Standard für die Entwicklung von IT-Projekten
Bund aktualisiert IT-Entwicklungsstandard

Etwas ein Drittel aller IT-Projekte werden nicht fertig gestellt. Die LKW-Maut ist nur ein unrühmliches Beispiel für Probleme mit IT-Systemen. Eine Richtlinie des Bundesinnenministeriums soll helfen, diese Erfolgsrate zu verbessern.

hiz DÜSSELDORF. Die Einführung neuer Informationstechnologie-Systeme wird ständig komplexer. Die Zeiten, in denen eine einfache Textverarbeitung auf einem Arbeitsplatzrechner als IT-System galt, gehören der Vergangenheit an. Heute sind nahezu alle Rechner im professionellen Umfeld vernetzt. Internetzugang und firmenübergreifender Datenaustausch bringen jedoch Viren, Würmer und Hacker ins Spiel. Diese Komplexität ist einer der Gründe, warum 28 Prozent aller IT-Projekte scheitern. Die LKW-Maut ist nur ein unrühmliches Beispiel dafür.
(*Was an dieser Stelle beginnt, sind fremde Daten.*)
Gene list: MP:0010957 abnormal aerobic respiration
Species: Mus musculus
Database: Enrichr library MGI Mammalian Phenotype 2017
Set type: genes associated with a phenotype

Genes (15):
- Acss1 (acyl-CoA synthetase short-chain family member 1)
- Cat (catalase)
- Ctf1 (cardiotrophin 1)
- Slc25a12 (solute carrier family 25 (mitochondrial carrier, Aralar), member 12)
- Slc25a4 (solute carrier family 25 (mitochondrial carrier, adenine nucleotide translocator), member 4)
- Acacb (acetyl-Coenzyme A carboxylase beta)
- Sod2 (superoxide dismutase 2, mitochondrial)
- Sat1 (spermidine/spermine N1-acetyl transferase 1)
- Hbb-b1 (hemoglobin, beta adult major chain)
- Bco2 (beta-carotene oxygenase 2)
- Bscl2 (BSCL2 lipid droplet biogenesis associated, seipin)
- Sqstm1 (sequestosome 1)
- Plec (plectin)
- Coq7 (demethyl-Q 7)
- Hba-a1 (hemoglobin alpha, adult chain 1)
# Myoclonus

Organism: Homo sapiens
Source: Enrichr library DisGeNET
Set type: genes associated with a disease
Resource: https://www.disgenet.org

Genes (153):
CSTB, MT-TI, GPHN, GUF1, TWNK, PSEN1, PLCB1, KCND3, CHMP2B, NAGA, ATP13A2, SDHAF1, CNTN2, PLXNB1, ST3GAL5, PLPBP, PFKL, SORL1, MAPT, PNPO, PRRT2, SPTAN1, RFT1, GAMT, SLC52A2,
SDHA, MT-TK, SIK1, TOE1, SLC27A4, TAF1, SCN2A, GLRB, TPP1, PPT1, GBA1, MECP2, FARS2, APOE, SGCE, ADCY5, SC5D, BRCA2, CTNND2, SELENOP, ATM, ANO3, FLAD1, STAMBP, ATXN2,
SLC6A5, CHD2, DDC, PRDM8, STXBP1, PRKCG, GLYCTK, TBP, NTRK2, CLN5, MAPK10, KCNQ2, ADRA2B, DAB1, LY6E, ASAH1, PIGA, AAAS, APP, TOMM40, TSPYL1, SERPINI1, CCDC88A, LIAS, DCX,
IL6, GCSH, ST3GAL3, EPM2A, SLC2A1, SCARB2, CLN6, NME1, NEU1, DRD2, MMEL1, AP5Z1, GOSR2, FRRS1L, TOR1A, FAME3, UCN, CARS2, CDKL5, ZNHIT3, ADSL, DNM1, AMT, CTSF, KCNC1,
GLDC, KCTD17, GRIN2B, SNCA, PURA, ABCA7, LMNB2, TYROBP, CYP2D6, TBC1D24, SCN1A, MT-TF, SDHD, SCN8A, GCH1, PRNP, GABRB3, SLC25A22, CLN8, PSAP, CYP27A1, MT-ND4, CACNA1B, NHLRC1, MFSD8,
TH, MT-TP, MECR, THAP1, PSEN2, TSEN54, KCNA2, AFG3L2, CPLX1, BSCL2, QDPR, MT-TL1, PCDH19, IL10, KCNQ3, POLG, TREM2, CYP2C19, CLN3, PRICKLE1, GLRA1, HIBCH, NKX2-1, ARX, ISYNA1,
SLC52A3, POMGNT1, NOL3
LYR motif containing (LYRM)
Homo sapiens, HGNC gene groups

This family of short proteins includes proteins from the NADH-ubiquinone oxidoreductase complex I. The family includes the B14 subunit from bovine NADH-ubiquinone oxidoreductase B14 subunit, and the B22 [NDUFB9] subunit from the human enzyme. The family has been named LYR after a highly conserved tripeptide motif close to the N terminus of these proteins. References: PMID:38772414, PMID:25686363, PMID:31666358.

Identifier: HGNC group 635

Members (10):
ETFRF1, NDUFA6, LYRM9, LYRM4, LYRM1, LYRM2, LYRM7, SDHAF1, NDUFB9, SDHAF3
Organism: Caenorhabditis elegans
Source: WormEnrichr library GO Biological Process GeneRIF Predicted zscore
Set type: genes predicted for the term from their co-expression with genes already linked to it

Genes (200):
tag-180, set-30, C35E7.4, rhgf-1, cest-19, madd-4, M117.1, lad-2, inx-1, nlg-1, bug-1, gid-2, sad-1, Y47A7.2, ptb-1, gsa-1, W05F2.4, nep-11, clip-1, hlb-1, jnk-1, dgk-1, unc-79, dep-1, saeg-1,
unc-17, mfsd-6, tmem-24, apl-1, plc-1, qui-1, pat-12, cfi-1, ctbp-1, dyn-1, B0198.3, fmil-1, egl-19, nep-21, unc-41, F28E10.1, pitp-1, bcl-11, svh-5, soc-2, mig-39, dlk-1, unc-96, C06E7.2, syg-2,
W03G11.4, ZK265.7, bam-2, C26D10.6, mig-6, sipa-1, abts-3, syg-1, snt-1, spv-1, unc-43, unc-9, C29H12.6, H10E21.5, ptr-5, unc-53, frm-3, tax-6, eps-8, ldb-1, unc-70, egl-15, nhr-3, rig-3, cmk-1,
unc-73, kin-2, W05H12.1, cpna-5, Y73F8A.5, jph-1, asd-2, rfip-1, plx-2, ptp-1, kin-36, T14B1.1, cdh-9, K09F5.6, F43B10.1, lec-3, egl-8, sol-1, unc-44, slo-1, cdka-1, lgc-39, mec-2, sorb-1, tag-343,
jip-1, unc-10, rrc-1, F14B8.5, unc-2, tpa-1, Y97E10AR.1, ZC581.9, kin-1, unc-7, zfh-2, unc-103, aex-3, dyc-1, rga-5, hum-4, H11E01.3, unc-82, tbc-16, F42C5.9, tom-1, Y54G2A.26, pqn-18, atgp-1, nhr-1,
F53A10.2, rpy-1, nrx-1, shn-1, gbb-1, mca-2, gar-2, hlh-30, tmc-2, lev-10, zag-1, acy-1, ric-3, unc-83, fln-2, snf-11, mapk-15, rgs-6, C02B10.3, unc-80, sem-4, egl-30, unc-18, unc-13, nssp-60,
F10E7.9, cutl-26, T13H5.1, lim-9, Y97E10C.1, F54E4.3, ptp-3, egl-2, syd-1, ptl-1, feh-1, unc-47, F32B5.7, W06H8.6, T23F2.2, C35E7.2, tag-278, sng-1, hif-1, cah-6, ZK287.1, wdr-62, che-3, K05F1.6, Y67D8C.9,
DH11.5, fhod-1, lron-3, F11D5.1, uig-1, ccb-1, Y64G10A.7, kin-29, W06F12.2, unc-1, klu-1, rsbp-1, acy-3, avr-14, unc-36, exc-7, T28D6.4, mpz-1, unc-14, gar-3, deb-1, lin-14, pat-2, C11E4.6, F10G8.8

Gene list: basement membrane organization (GO:0071711)
# TCEAL8 (transcription elongation factor A like 8)

Organism: Homo sapiens
Source: TransmiR v3, ChIP-seq

Level 2: binding at a promoter supported by high-throughput data (1):
- hsa-mir-4485
Organism: Caenorhabditis elegans
Source: Gene Ontology annotations
Aspect: molecular function
Evidence codes: IBA biological aspect of ancestor; IDA direct assay

Genes annotated directly (1):
- tax-4 (Cyclic nucleotide-gated channel): enables, IDA PMID:8893027; IBA

Genes annotated directly: enables, IBA (5):
- tax-2 (Cyclic nucleotide-binding domain-containing protein)
- cng-3 (Cyclic nucleotide-binding domain-containing protein)
- che-6 (Cyclic nucleotide-binding domain-containing protein)
- cng-1 (Cyclic nucleotide-binding domain-containing protein)
- cng-2 (Cyclic nucleotide-binding domain-containing protein)

GO term: intracellularly cAMP-activated cation channel activity
Enables the transmembrane transfer of a cation by a channel that opens when intracellular cAMP has been bound by the channel complex or one of its constituent parts.
Identifier: GO:0005222
Synonyms: intracellular 3',5' cAMP activated cation channel activity; intracellular 3',5'-cAMP activated cation channel activity; intracellular adenosine 3',5'-cyclophosphate activated cation channel activity; intracellular cAMP activated cation channel activity; intracellular cAMP-activated cation channel activity; intracellular cyclic AMP activated cation channel activity
Parent terms: is a intracellularly cyclic nucleotide-activated monoatomic cation channel activity
Organism: Mus musculus
Source: miEAA, GO Annotations indirect mature

microRNAs (25):
- mmu-let-7b-5p
- mmu-miR-1192
- mmu-miR-153-3p
- mmu-miR-181a-5p
- mmu-miR-1930-5p
- mmu-miR-19b-3p
- mmu-miR-223-3p
- mmu-miR-297a-5p
- mmu-miR-301b-3p
- mmu-miR-30e-5p
- mmu-miR-31-5p
- mmu-miR-324-3p
- mmu-miR-340-5p
- mmu-miR-344f-5p
- mmu-miR-3473c
- mmu-miR-34b-5p
- mmu-miR-362-5p
- mmu-miR-466d-5p
- mmu-miR-466i-5p
- mmu-miR-466k
- mmu-miR-466l-5p
- mmu-miR-495-3p
- mmu-miR-541-5p
- mmu-miR-758-3p
- mmu-miR-7b-5p

microRNA set: extrinsic component of synaptic vesicle membrane (GO:0098850)
9+2 motile cilium
Macaca mulatta, Gene Ontology annotations

A motile cilium where the axoneme has a ring of nine outer microtubule doublets plus two central microtubules (and is therefore called a 9+2 axoneme).

Identifier: GO:0097729
Synonyms: motile 9+2 cilium
Parent terms: is a motile cilium
Child terms with annotated genes: sperm flagellum (199)
Aspect: cellular component
Evidence codes: IBA biological aspect of ancestor; IEA electronic annotation

Genes annotated directly (4):
- CFAP221 (cilia and flagella associated protein 221): is active in, IBA | located in, IEA
- DNAH5 (dynein axonemal heavy chain 5): is active in, IBA | located in, IEA
- DNAH9 (dynein axonemal heavy chain 9): is active in, IBA | located in, IEA
- KATNIP (katanin interacting protein): is active in, IEA

Genes annotated directly: located in, IEA (16):
LOC100424218 CFAP43 RSPH1 ODAD4 CROCC NME5 DNAI2 ENKUR RSPH9 CFAP52 DNAH8 IQUB DNALI1 DNAI1 CFAP45 AK8

Genes annotated directly: is active in, IBA (5):
DNAH7, DYNC2H1, DNAH6, DNAH3, DNAH2

Further genes annotated to more specific terms (181):
TSSK6, TSSK4, STPG3, DNHD1, LOC718515, USP26, CD52, CATSPER1, NHERF1, ATP1B1, TEKT2, DYNLT4, CATSPER3, FSCB, TCP11, TUBB3, CLXN, SPATA7, TEKT5, CETN1, SPMIP9, AK1, LYZL6, PSMA6, ATP1A1,
ATP1B3, HYAL3, IFT27, SPEF2, CCR6, FSIP2, KCNU1, LRRC46, RAP1A, CIMAP1A, DRC3, CFAP20, ABHD2, CFAP276, LRRC23, DNAH10, IL4I1, MORN5, SPMIP6, CST11, LDHC, SPAG16, LYZL4, VPS13A, SPMIP8,
DUSP21, AK7, HVCN1, DEFB1, TEX55, ATG16L1, PRKACA, C14H11orf42, SEPTIN6, CCDC146, F6V1S9, SEPTIN7, CFAP65, CFAP77, AKAP4, SLC26A8, CATSPER4, CFAP107, PFKM, LOC702140, CATSPERZ, PACRG, CIMIP2C, TTLL8, SPAG6,
PIERCE2, TUBB, GK2, ATP2B4, SPACA3, GABARAP, DRC4, RHO, CUL3, CALM3, SPACA9, KIF9, SPATA3, PMFBP1, TXNDC2, CATSPERG, WBP2NL, SPACA5, SEPTIN2, CIMIP4, CFAP58, DRC5, SPATA19, TBC1D21, CABYR,
SPA17, IFT172, CFAP161, EFCAB6, AKAP3, MNS1, HYDIN, WDR19, PIERCE1, ODF1, NME8, CNBD2, SELENOI, TTLL3, EFHB, MROH2B, SPAG8, EFCAB9, CFAP69, TUBB2B, CFAP57, TACR1, ZMYND12, BBOF1, ATP1A4,
CFAP90, ADGB, TUBB1, SPMIP11, SLC26A3, SPINLW1, QRICH2, PGK2, TACR3, DNAJB13, IRGC, TTC29, CIMAP1B, TUBB4A, CCDC181, TOMM20, DRC8, DRC9, ODAD3, CFAP61, TEKT3, SEPTIN12, PTCHD3, TSGA10, TUBA4A,
DNAH1, CATSPERE, CCDC42, RIBC2, TSSK3, TEKT4, TMEM232, TACR2, AK2, TEKTIP1, KIF2A, CFAP95, CCDC34, SEPTIN4, SLIRP, RSPH6A, RIBC1, TPPP2, CFAP210, CETN2, SLC9B2, UNC119B, DCDC2C, SAXO1, NME7,
CFAP68, CABS1, EFHC2, CIMIP2A, SPMIP10, SQSTM1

In Branchen wie dem Bauwesen gibt es dagegen seit Jahrzehnten Standards und Verfahrensvorschriften, die sicherstellen soll, dass Bauvorhaben zu Ende geführt werden. Es wäre auch kaum vorzustellen, dass der Bau jeden dritten Hauses abgebrochen würde. Im Jahr 1997 stellte das Bundesinnenministerium auch für IT-Systeme einen eigenen Entwicklungsstandard vor – mit der Behördenkonformen Abkürzung EstdIT. Diese auch als V-Modell 97 bekannte Richtschnur war Grundlage bei der Entwicklung des Inpol-Neu- Systems für die Polizei, der Adressverwaltung des Bundestages, der IT-Systeme der Deutschen Post oder aber des Bordradars des Eurofighters. Nicht dass diese Systeme ohne Probleme abgewickelt werden konnten, aber letztendlich gingen sie in Betrieb.

Seit die Standards 1997 in Kraft gesetzt wurden hat sich die Datenverarbeitungslandschaft jedoch grundsätzliche geändert. Dem will die Verwaltung nun Rechnung tragen. Der Fachbereich Informatik der Technischen Universität Kaiserslautern soll unter Leitung von Dr. Andreas Rauch das V-Modell überarbeiten. Neben der inhaltlichen Aktualisierung wollen die Beteiligten insbesondere die Anwendbarkeit und Anpassbarkeit des V-Modells verbessern. Das V-Modell 200x, so der Arbeitsname, wird nach einem "Baukastenprinzip" aufgebaut. Zukünftig soll jeder Anbieter und Auftraggeber, auch kleine und mittelständische Unternehmen, sich aus diesem Baukasten ein maßgeschneidertes Vorgehensmodell erstellen können. Dadurch soll das Projektrisiko nachhaltig vermindert und die Produktqualität sichtbar erhöht werden – in der Hoffnung, dass zukünftig weniger als ein drittel aller Projekte einen unrühmlichen Tod sterben.